Eric Bress On His Horror-War Film “Ghosts Of War”
Eric Bress is best known for writing in the horror/thriller genres, penning popular films including The Final Destination and The Butterfly Effect. Recently, he wrote and directed Ghosts Of War, a story about a group of war-weary American soldiers guarding a French Chateau during World War II which is possessed by the ghosts of the Helwig family which Nazi troops tortured and killed. He spoke with Creative Screenwriting Magazine about why this genre hybrid needed to be made in the current climate.
The mental and emotional scars left on both soldiers and countless civilians killed is something that still affects us today. It will always affect us.
The wars and locales may have changed over the years, but the searing scars on the psyche of the soldiers remain. “I think it’s never-ending. In World War I we called it being ‘shell-shocked’, in World War II we called it ‘battle fatigue’, and today we call it ‘Post Traumatic Stress Disorder’ [PTSD],” said Bress. The world still has to deal with the effects of those soldiers who are “undertreated and under-addressed.”

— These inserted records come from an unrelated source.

# TET1 (tet methylcytosine dioxygenase 1)

Organism: Homo sapiens
Source: ChEA3, GTEx co-expression library
Content: the 300 genes whose expression follows the factor's most closely across GTEx samples

Co-expressed genes (300):
ZSCAN23, GOPC, U2SURP, MXRA8, PCOLCE-AS1, BICD1, NID2, ABCA10, CEP290, TAS2R20, PLEKHA8, LRCH3, SH3PXD2A, EHBP1, ZNF665, EVC, ABCA8, EPB41L2, FKTN, PRELID3A, EXOSC10, ZNF280D, TTC21B, ZNF354C, CPLANE1,
FER, PRICKLE1, CSNK1G3, GAS2L3, PLAG1, NEK1, LATS1, ANKRD36B, TAS2R5, LGALS1, ZNF445, CEP44, LINC00630, FIGN, TRDMT1, ZZZ3, ZNF644, BNC2, SPIN2A, EGFL8, ZNF678, LAMA4, CYP2U1, TAS2R19, CPSF6,
PTGFR, NR2F2-AS1, DCAF17, AHR, DOCK7, GFRA3, CNTLN, SRRM1, ICE2, ARL10, AHNAK, RUNX1T1, ISLR, KCNQ1OT1, TRMT13, ZNF347, HEMK2, PDGFRL, ARHGEF10, FOXD3, NR3C1, ZBED8, CEP57L1, DUBR, TCF12,
DPY19L4, TAS2R14, SENP7, YEATS2, NRBP2, MAP4K5, EBF2, ZC3HAV1L, HOXC6, QSER1, PCNX4, ZNF283, TAS2R31, MON2, SOCS5, ZMYM4, GNRH1, CTDSPL2, KLHDC1, RBM43, MTAP, GPX8, SMAD5, FKBP7, SHPRH,
TULP3, MEOX2, VPS13C, STARD13, PRIMPOL, FOXD3-AS1, CHD9, APBB2, PMP22, RBM12B, LIMA1, ZNF214, PCOLCE, INVS, ZNF484, AASDH, CARF, KLHL9, DTWD1, PLEKHA4, NPHP3, COL5A1, ZC2HC1A, TERF1, NSD3,
ADGRA2, GLT8D2, LCTL, ZNHIT6, BPTF, SPIN3, LMO7DN, PHLDB1, RASA1, UGDH-AS1, MATN2, NR2F2, ZNF621, LGI4, PRIMA1, NFKBIB, ZXDA, SGCE, CHD6, GEMIN8, SORCS1, PAXIP1-AS2, VIM, ZNF501, XKR4,
GLI1, PYROXD2, VGLL3, ARMCX1, COL28A1, FLRT2, PHIP, CASP8AP2, SEMA4C, POGLUT2, ZNF718, SOX10, INSC, CEP89, FAM156B, ANKRD36, CECR7, ZNF519, ZFP82, ABCA9, ZNF514, ZEB1-AS1, FBN1, PLSCR4, ATP6V0D1,
GPALPP1, COL16A1, ZNF286A, CEP120, HSPA12A, CCDC80, ERCC6L2, SPTBN5, FKBP9, ADAM10, ZNF471, NAV3, ZSCAN30, ZNF528, TRPC1, ZNF260, FRS2, CHL1-AS1, ZDHHC17, LRP1, GCC2-AS1, LRRC58, COL6A4P1, ARHGAP31-AS1, POLK,
STARD4-AS1, NAALADL2, NUCKS1, ZNF311, ZNF221, PHF3, MAP3K7, LINC01473, WDR75, FBXL4, FAM111A-DT, BDP1, MTX3, TRIO, EFEMP2, SCN7A, SLC16A1-AS1, SENP6, METAP1D, FMNL3, FUBP1, CNPY4, LINC00517, UHRF2, SEC24B-AS1,
GABPB2, SLC24A1, ABI3BP, DDA1, OLFML3, BNC2-AS1, RFXAP, KIAA1328, CTPS2, PCDH18, ZNF559, PAPLN, PTPDC1, ZNF527, FSTL1, ZNF491, NF1, MTBP, E2F5, ZNF300, TMX3, VIT, ZNF841, THSD7A, PRX,
ZNF32-AS2, CYTH3, FLNB, KANK4, TEAD1, CEP170, ZNF292, EDA2R, BMP8B, TAF1A, LENG8-AS1, BICC1, ZNF618, SEMA3C, MINDY2, ZNF624, POGZ, ZNF397, HNRNPA1L2, ZC3H6, PROX2, SBF2, PODNL1, MRC2, ZSCAN26,
PCDHGA6, WDFY1, SEPTIN11, RHBDF1, HOXC5, TNPO1, PWWP2B, LMO7DN-IT1, FAM218A, ZDHHC8, KIAA1614, MIEN1, ZNF225, TIMP2, MBTPS2, MTR, CLEC11A, CLDN19, COL6A1, SPRY2, ADD3, ZNF790-AS1, ABCA6, PIBF1, DCAF16
# pericardial cell

Organism: Drosophila melanogaster
Source: Alliance of Genome Resources curated wild-type expression

Cell which forms the outer layer of the dorsal vessel.

Genes expressed here (15):
- heca (headcase): (third instar larval stage, in situ reporter) PMID:8575315; (embryonic stage 17, in situ reporter) PMID:8575315
- Sur (Sulfonylurea receptor): (embryonic stage 16, in situ reporter) PMID:22119843
- odd (odd skipped): (late embryonic stage, RNA in situ) PMID:8878683
- trol (terribly reduced optic lobes): (embryonic stage 17, in situ reporter) PMID:23510717; (embryonic stage 16, in situ reporter) PMID:23510717
- l(3)mbn (lethal (3) malignant blood neoplasm): (larval stage, northern) PMID:8174791
- Tfb1 (Transcription factor B1): (adult stage, in situ reporter) PMID:12509240
- zfh1 (Zn finger homeodomain 1): (embryonic stage, immunohistochemistry) PMID:7915669
- Vps8 (Vacuolar protein sorting 8): (larval stage, in situ reporter) PMID:27253064; (pupal stage, in situ reporter) PMID:27253064; 1 more
- Nep4 (Neprilysin 4): (dorsal closure stage, RNA in situ) PMID:19880729; (embryonic stage 16, RNA in situ) PMID:19880729; 7 more
- Hand (hand): (adult stage, in situ reporter) PMID:16455308; (pupal stage, in situ reporter) PMID:16455308
- robo2 (roundabout 2): (embryonic stage 17, immunohistochemistry) PMID:16360689; (embryonic stage 16, immunohistochemistry) PMID:16360689; 2 more
- scf (supercoiling factor): (larval stage, immunohistochemistry) PMID:9774687
- abd-A (abdominal A): (embryonic stage 15, immunohistochemistry) PMID:1979297
- tin (tinman): (embryonic stage 16, immunohistochemistry) PMID:10660673; (embryonic stage 15, immunohistochemistry) PMID:10660673
- prc (pericardin): (embryonic stage 16, immunohistochemistry) PMID:15282158; (embryonic stage 16, immunohistochemistry) PMID:21387145

Further genes annotated to more specific terms (101):
alpha-Est10, Amnionless, apt, Bacc, bin3, CadN, CG10286, CG15209, CG31145, CG42709, CG4612, CG4829, CG5080, CG7991, ClC-b, CR43276, crp, crq, Cubn, daw, Dg, dpp, dpy, drm, Dys,
E2f1, Eip75B, eve, Fer1HCH, fz, Gale, Grip, GstS1, hbs, Herp, Hmbs, how, Hr3, Hr51, htl, Idgf2, js, jumu, kirre, Klf15, kn, l(1)G0196, Lime, lin-28, loh,
LpR1, LpR2, Lrch, Mef2, Meltrin, Men-b, Mes2, Mipp1, mspo, Nak, Nap1, Nnf1a, numb, Pax, PGRP-LB, Rbfox1, rdo, rdog, rho, Rho1, RhoBTB, rl, rudhira, Rx, scaf,
Sema5c, sick, slbo, sns, spen, spict, spir, spri, sprt, SREBP, srp, stg, svp, Syn2, Traf4, Tre1, Tsf1, tup, Ugt36A1, unc-5, ush, vkg, wgn, wls, Wnt4,
wun

Identifier: FBbt:00005058
Synonyms: pericardial nephrocyte
Parent terms: is a nephrocyte; part of dorsal vessel
Child terms with annotated genes: larval pericardial cell (98); adult pericardial cell (15); embryonic pericardial cell (12)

Eric Bress has always been a fan of war stories and the physical horrors that occur. (His first feature Blunt was a comedy before he changed genre lanes).
His love of war movies is understandably influenced by other war movies. He referenced Tom Hanks’ shaky hand trying to open a can of peas in Saving Private Ryan or a furloughed soldier having an anxiety attack and meltdown in The Hurt Locker because he’s so overwhelmed with the number of choices of breakfast cereal in the supermarket. “Most of the time it’s not talked about. We just see the effects.”
“Ghosts of War was my way of trying to give to an audience something that can’t be explained to them, but a feeling, a visceral experience.”
Bress thoroughly researched the physical and physiological effects of PTSD before writing his screenplay. It wasn’t simply a way to fuse his favorite film genres, but rather an intelligent use of metaphor. “I felt the best way to convey the experience of PTSD was to put our characters inside a horror movie. A recurrent, waking nightmare where the boundaries between reality and fiction were blurred.”
The filmmaker neatly weaved the horror elements of World War II into the narrative of Ghosts Of War by deftly grafting supernatural horror elements over the metaphorical horror of war. “What if you could make the audience feel the horror rather than explain it to them?” he pondered. “What if you could connect the two mindsets and we could live through a panic attack the same way as a soldier? Why not make a horror movie and make the audience experience the same horror, dread, or even discomfort?” This was Eric Bress’ way of grounding the natural story with supernatural elements.
Bress also heavily drew stylistic inspiration from the final episode of The Sopranos, “Where the screen goes black mid-sentence and you don’t get a definitive answer to what happened.” He cited the memorable final episode of the series. Time is running out. Will Meadow (Tony’s daughter) get killed parking her car, will Carmella (his wife) get killed listening to a jukebox, or will Tony himself get killed while ordering fries?
All the outcomes invoke a potent feeling of dread and paralysis. Every option was dire. The story could pivot in any direction during the final minutes of the series – only to have the screen turn black on us. “After watching it, I knew exactly what it was like to be Tony Soprano all the time. I was having a panic attack and a meltdown.”
As he wrote the screenplay of Ghosts Of War, Bress looked to Saving Private Ryan in terms of the opening ten minutes being a straight war film before the supernatural haunted house elements were progressively folded into the story. He made the creative decision to make horror the primary genre of his film early on. The war introduction was a setup, not a distraction.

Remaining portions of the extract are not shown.